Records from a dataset
..........
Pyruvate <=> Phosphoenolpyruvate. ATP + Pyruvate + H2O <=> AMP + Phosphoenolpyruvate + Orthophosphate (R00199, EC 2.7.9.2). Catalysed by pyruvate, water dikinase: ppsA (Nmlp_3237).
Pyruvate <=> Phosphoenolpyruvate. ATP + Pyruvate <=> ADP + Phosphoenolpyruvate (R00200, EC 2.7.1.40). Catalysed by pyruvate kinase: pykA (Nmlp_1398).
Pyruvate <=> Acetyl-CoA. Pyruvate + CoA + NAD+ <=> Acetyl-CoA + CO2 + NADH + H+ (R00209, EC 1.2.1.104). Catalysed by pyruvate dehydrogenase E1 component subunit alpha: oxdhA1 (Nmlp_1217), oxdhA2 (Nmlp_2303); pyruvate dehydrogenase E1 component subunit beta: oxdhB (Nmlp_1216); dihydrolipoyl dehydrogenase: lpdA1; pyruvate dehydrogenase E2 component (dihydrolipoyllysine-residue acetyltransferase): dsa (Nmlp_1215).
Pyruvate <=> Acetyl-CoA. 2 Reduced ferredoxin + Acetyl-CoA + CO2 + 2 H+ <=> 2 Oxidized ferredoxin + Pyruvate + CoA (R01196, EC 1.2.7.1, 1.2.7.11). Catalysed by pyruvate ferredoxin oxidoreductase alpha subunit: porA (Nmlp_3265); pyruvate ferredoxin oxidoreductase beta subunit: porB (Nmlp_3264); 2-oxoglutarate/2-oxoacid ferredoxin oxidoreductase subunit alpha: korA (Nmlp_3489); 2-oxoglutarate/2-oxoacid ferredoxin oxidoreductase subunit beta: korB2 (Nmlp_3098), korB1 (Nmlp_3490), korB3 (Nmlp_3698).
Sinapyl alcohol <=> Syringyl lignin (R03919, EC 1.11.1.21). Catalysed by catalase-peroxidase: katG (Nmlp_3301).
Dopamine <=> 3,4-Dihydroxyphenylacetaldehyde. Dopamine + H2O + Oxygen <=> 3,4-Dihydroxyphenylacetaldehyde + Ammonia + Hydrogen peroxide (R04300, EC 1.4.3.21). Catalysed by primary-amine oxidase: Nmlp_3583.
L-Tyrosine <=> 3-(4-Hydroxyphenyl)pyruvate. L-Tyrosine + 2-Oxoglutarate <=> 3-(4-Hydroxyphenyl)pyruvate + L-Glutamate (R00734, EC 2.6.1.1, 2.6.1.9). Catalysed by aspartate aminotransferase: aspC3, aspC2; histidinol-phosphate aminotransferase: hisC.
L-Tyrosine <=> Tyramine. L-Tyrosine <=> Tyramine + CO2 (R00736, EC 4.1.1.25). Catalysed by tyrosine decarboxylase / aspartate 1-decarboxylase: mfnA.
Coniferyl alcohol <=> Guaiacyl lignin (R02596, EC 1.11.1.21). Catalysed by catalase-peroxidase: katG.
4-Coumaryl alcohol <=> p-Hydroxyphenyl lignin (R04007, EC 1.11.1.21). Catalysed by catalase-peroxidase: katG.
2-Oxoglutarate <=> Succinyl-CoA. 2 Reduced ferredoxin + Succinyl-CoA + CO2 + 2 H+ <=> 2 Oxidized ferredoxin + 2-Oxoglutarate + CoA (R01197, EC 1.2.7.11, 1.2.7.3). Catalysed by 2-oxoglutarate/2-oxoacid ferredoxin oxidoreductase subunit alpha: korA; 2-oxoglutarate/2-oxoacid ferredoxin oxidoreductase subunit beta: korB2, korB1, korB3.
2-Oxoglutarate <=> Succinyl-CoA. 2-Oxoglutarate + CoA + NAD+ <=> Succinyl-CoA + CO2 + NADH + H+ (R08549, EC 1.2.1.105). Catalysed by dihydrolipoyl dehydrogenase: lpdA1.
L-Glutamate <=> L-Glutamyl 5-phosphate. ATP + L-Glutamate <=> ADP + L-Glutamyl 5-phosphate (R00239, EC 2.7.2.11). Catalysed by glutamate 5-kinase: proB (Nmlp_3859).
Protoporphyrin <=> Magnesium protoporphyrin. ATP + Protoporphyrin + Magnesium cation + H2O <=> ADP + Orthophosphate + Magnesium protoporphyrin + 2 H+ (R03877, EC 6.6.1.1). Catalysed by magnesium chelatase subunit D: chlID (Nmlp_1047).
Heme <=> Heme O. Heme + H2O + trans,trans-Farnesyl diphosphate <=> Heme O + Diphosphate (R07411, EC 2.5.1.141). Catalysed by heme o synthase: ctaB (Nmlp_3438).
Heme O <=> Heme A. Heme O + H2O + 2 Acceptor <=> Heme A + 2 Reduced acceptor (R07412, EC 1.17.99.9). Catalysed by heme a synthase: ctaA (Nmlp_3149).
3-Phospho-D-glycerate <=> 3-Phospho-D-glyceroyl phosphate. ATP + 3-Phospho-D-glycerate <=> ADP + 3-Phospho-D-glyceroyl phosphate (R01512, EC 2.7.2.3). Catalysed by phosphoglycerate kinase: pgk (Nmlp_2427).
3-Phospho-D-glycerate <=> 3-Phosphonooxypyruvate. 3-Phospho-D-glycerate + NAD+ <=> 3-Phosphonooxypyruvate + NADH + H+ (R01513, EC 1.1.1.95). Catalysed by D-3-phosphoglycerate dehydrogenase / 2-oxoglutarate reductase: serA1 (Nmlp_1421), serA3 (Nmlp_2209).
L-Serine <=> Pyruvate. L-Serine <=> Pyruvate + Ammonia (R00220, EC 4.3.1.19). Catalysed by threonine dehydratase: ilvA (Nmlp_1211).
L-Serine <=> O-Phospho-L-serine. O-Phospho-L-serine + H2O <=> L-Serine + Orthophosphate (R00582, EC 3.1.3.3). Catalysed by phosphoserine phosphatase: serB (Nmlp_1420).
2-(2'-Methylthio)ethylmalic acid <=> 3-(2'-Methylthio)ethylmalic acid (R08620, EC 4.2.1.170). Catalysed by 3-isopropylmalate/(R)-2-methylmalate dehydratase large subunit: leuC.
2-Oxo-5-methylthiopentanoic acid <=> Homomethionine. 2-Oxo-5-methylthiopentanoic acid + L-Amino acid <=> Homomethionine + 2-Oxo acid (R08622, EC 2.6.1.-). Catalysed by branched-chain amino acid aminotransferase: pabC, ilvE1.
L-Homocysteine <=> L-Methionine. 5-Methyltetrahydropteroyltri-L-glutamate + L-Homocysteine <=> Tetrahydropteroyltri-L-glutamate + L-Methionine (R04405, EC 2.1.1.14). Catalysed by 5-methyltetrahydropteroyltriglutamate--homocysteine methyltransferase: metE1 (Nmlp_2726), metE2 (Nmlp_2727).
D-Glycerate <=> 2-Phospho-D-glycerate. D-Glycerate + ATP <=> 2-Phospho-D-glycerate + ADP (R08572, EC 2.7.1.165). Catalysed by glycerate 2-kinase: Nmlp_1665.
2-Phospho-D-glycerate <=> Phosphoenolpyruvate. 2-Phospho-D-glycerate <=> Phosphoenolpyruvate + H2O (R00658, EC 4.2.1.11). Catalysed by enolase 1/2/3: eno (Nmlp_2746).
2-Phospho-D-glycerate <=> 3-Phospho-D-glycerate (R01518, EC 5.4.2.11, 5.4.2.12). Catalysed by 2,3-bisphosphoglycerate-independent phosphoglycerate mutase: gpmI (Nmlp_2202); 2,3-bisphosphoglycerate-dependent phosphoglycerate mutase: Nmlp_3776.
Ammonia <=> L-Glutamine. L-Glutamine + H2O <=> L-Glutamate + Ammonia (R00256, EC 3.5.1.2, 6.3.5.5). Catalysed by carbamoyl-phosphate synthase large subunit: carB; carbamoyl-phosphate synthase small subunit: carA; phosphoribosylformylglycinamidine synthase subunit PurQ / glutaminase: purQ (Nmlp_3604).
..........
[What you will do] Could you type out every entry again exactly as it stands?

[Expected answer]
Pyruvate <=> Phosphoenolpyruvate. ATP + Pyruvate + H2O <=> AMP + Phosphoenolpyruvate + Orthophosphate (R00199, EC 2.7.9.2). Catalysed by pyruvate, water dikinase: ppsA (Nmlp_3237).
Pyruvate <=> Phosphoenolpyruvate. ATP + Pyruvate <=> ADP + Phosphoenolpyruvate (R00200, EC 2.7.1.40). Catalysed by pyruvate kinase: pykA (Nmlp_1398).
Pyruvate <=> Acetyl-CoA. Pyruvate + CoA + NAD+ <=> Acetyl-CoA + CO2 + NADH + H+ (R00209, EC 1.2.1.104). Catalysed by pyruvate dehydrogenase E1 component subunit alpha: oxdhA1 (Nmlp_1217), oxdhA2 (Nmlp_2303); pyruvate dehydrogenase E1 component subunit beta: oxdhB (Nmlp_1216); dihydrolipoyl dehydrogenase: lpdA1; pyruvate dehydrogenase E2 component (dihydrolipoyllysine-residue acetyltransferase): dsa (Nmlp_1215).
Pyruvate <=> Acetyl-CoA. 2 Reduced ferredoxin + Acetyl-CoA + CO2 + 2 H+ <=> 2 Oxidized ferredoxin + Pyruvate + CoA (R01196, EC 1.2.7.1, 1.2.7.11). Catalysed by pyruvate ferredoxin oxidoreductase alpha subunit: porA (Nmlp_3265); pyruvate ferredoxin oxidoreductase beta subunit: porB (Nmlp_3264); 2-oxoglutarate/2-oxoacid ferredoxin oxidoreductase subunit alpha: korA (Nmlp_3489); 2-oxoglutarate/2-oxoacid ferredoxin oxidoreductase subunit beta: korB2 (Nmlp_3098), korB1 (Nmlp_3490), korB3 (Nmlp_3698).
Sinapyl alcohol <=> Syringyl lignin (R03919, EC 1.11.1.21). Catalysed by catalase-peroxidase: katG (Nmlp_3301).
Dopamine <=> 3,4-Dihydroxyphenylacetaldehyde. Dopamine + H2O + Oxygen <=> 3,4-Dihydroxyphenylacetaldehyde + Ammonia + Hydrogen peroxide (R04300, EC 1.4.3.21). Catalysed by primary-amine oxidase: Nmlp_3583.
L-Tyrosine <=> 3-(4-Hydroxyphenyl)pyruvate. L-Tyrosine + 2-Oxoglutarate <=> 3-(4-Hydroxyphenyl)pyruvate + L-Glutamate (R00734, EC 2.6.1.1, 2.6.1.9). Catalysed by aspartate aminotransferase: aspC3, aspC2; histidinol-phosphate aminotransferase: hisC.
L-Tyrosine <=> Tyramine. L-Tyrosine <=> Tyramine + CO2 (R00736, EC 4.1.1.25). Catalysed by tyrosine decarboxylase / aspartate 1-decarboxylase: mfnA.
Coniferyl alcohol <=> Guaiacyl lignin (R02596, EC 1.11.1.21). Catalysed by catalase-peroxidase: katG.
4-Coumaryl alcohol <=> p-Hydroxyphenyl lignin (R04007, EC 1.11.1.21). Catalysed by catalase-peroxidase: katG.
2-Oxoglutarate <=> Succinyl-CoA. 2 Reduced ferredoxin + Succinyl-CoA + CO2 + 2 H+ <=> 2 Oxidized ferredoxin + 2-Oxoglutarate + CoA (R01197, EC 1.2.7.11, 1.2.7.3). Catalysed by 2-oxoglutarate/2-oxoacid ferredoxin oxidoreductase subunit alpha: korA; 2-oxoglutarate/2-oxoacid ferredoxin oxidoreductase subunit beta: korB2, korB1, korB3.
2-Oxoglutarate <=> Succinyl-CoA. 2-Oxoglutarate + CoA + NAD+ <=> Succinyl-CoA + CO2 + NADH + H+ (R08549, EC 1.2.1.105). Catalysed by dihydrolipoyl dehydrogenase: lpdA1.
L-Glutamate <=> L-Glutamyl 5-phosphate. ATP + L-Glutamate <=> ADP + L-Glutamyl 5-phosphate (R00239, EC 2.7.2.11). Catalysed by glutamate 5-kinase: proB (Nmlp_3859).
Protoporphyrin <=> Magnesium protoporphyrin. ATP + Protoporphyrin + Magnesium cation + H2O <=> ADP + Orthophosphate + Magnesium protoporphyrin + 2 H+ (R03877, EC 6.6.1.1). Catalysed by magnesium chelatase subunit D: chlID (Nmlp_1047).
Heme <=> Heme O. Heme + H2O + trans,trans-Farnesyl diphosphate <=> Heme O + Diphosphate (R07411, EC 2.5.1.141). Catalysed by heme o synthase: ctaB (Nmlp_3438).
Heme O <=> Heme A. Heme O + H2O + 2 Acceptor <=> Heme A + 2 Reduced acceptor (R07412, EC 1.17.99.9). Catalysed by heme a synthase: ctaA (Nmlp_3149).
3-Phospho-D-glycerate <=> 3-Phospho-D-glyceroyl phosphate. ATP + 3-Phospho-D-glycerate <=> ADP + 3-Phospho-D-glyceroyl phosphate (R01512, EC 2.7.2.3). Catalysed by phosphoglycerate kinase: pgk (Nmlp_2427).
3-Phospho-D-glycerate <=> 3-Phosphonooxypyruvate. 3-Phospho-D-glycerate + NAD+ <=> 3-Phosphonooxypyruvate + NADH + H+ (R01513, EC 1.1.1.95). Catalysed by D-3-phosphoglycerate dehydrogenase / 2-oxoglutarate reductase: serA1 (Nmlp_1421), serA3 (Nmlp_2209).
L-Serine <=> Pyruvate. L-Serine <=> Pyruvate + Ammonia (R00220, EC 4.3.1.19). Catalysed by threonine dehydratase: ilvA (Nmlp_1211).
L-Serine <=> O-Phospho-L-serine. O-Phospho-L-serine + H2O <=> L-Serine + Orthophosphate (R00582, EC 3.1.3.3). Catalysed by phosphoserine phosphatase: serB (Nmlp_1420).
2-(2'-Methylthio)ethylmalic acid <=> 3-(2'-Methylthio)ethylmalic acid (R08620, EC 4.2.1.170). Catalysed by 3-isopropylmalate/(R)-2-methylmalate dehydratase large subunit: leuC.
2-Oxo-5-methylthiopentanoic acid <=> Homomethionine. 2-Oxo-5-methylthiopentanoic acid + L-Amino acid <=> Homomethionine + 2-Oxo acid (R08622, EC 2.6.1.-). Catalysed by branched-chain amino acid aminotransferase: pabC, ilvE1.
L-Homocysteine <=> L-Methionine. 5-Methyltetrahydropteroyltri-L-glutamate + L-Homocysteine <=> Tetrahydropteroyltri-L-glutamate + L-Methionine (R04405, EC 2.1.1.14). Catalysed by 5-methyltetrahydropteroyltriglutamate--homocysteine methyltransferase: metE1 (Nmlp_2726), metE2 (Nmlp_2727).
D-Glycerate <=> 2-Phospho-D-glycerate. D-Glycerate + ATP <=> 2-Phospho-D-glycerate + ADP (R08572, EC 2.7.1.165). Catalysed by glycerate 2-kinase: Nmlp_1665.
2-Phospho-D-glycerate <=> Phosphoenolpyruvate. 2-Phospho-D-glycerate <=> Phosphoenolpyruvate + H2O (R00658, EC 4.2.1.11). Catalysed by enolase 1/2/3: eno (Nmlp_2746).
2-Phospho-D-glycerate <=> 3-Phospho-D-glycerate (R01518, EC 5.4.2.11, 5.4.2.12). Catalysed by 2,3-bisphosphoglycerate-independent phosphoglycerate mutase: gpmI (Nmlp_2202); 2,3-bisphosphoglycerate-dependent phosphoglycerate mutase: Nmlp_3776.
Ammonia <=> L-Glutamine. L-Glutamine + H2O <=> L-Glutamate + Ammonia (R00256, EC 3.5.1.2, 6.3.5.5). Catalysed by carbamoyl-phosphate synthase large subunit: carB; carbamoyl-phosphate synthase small subunit: carA; phosphoribosylformylglycinamidine synthase subunit PurQ / glutaminase: purQ (Nmlp_3604).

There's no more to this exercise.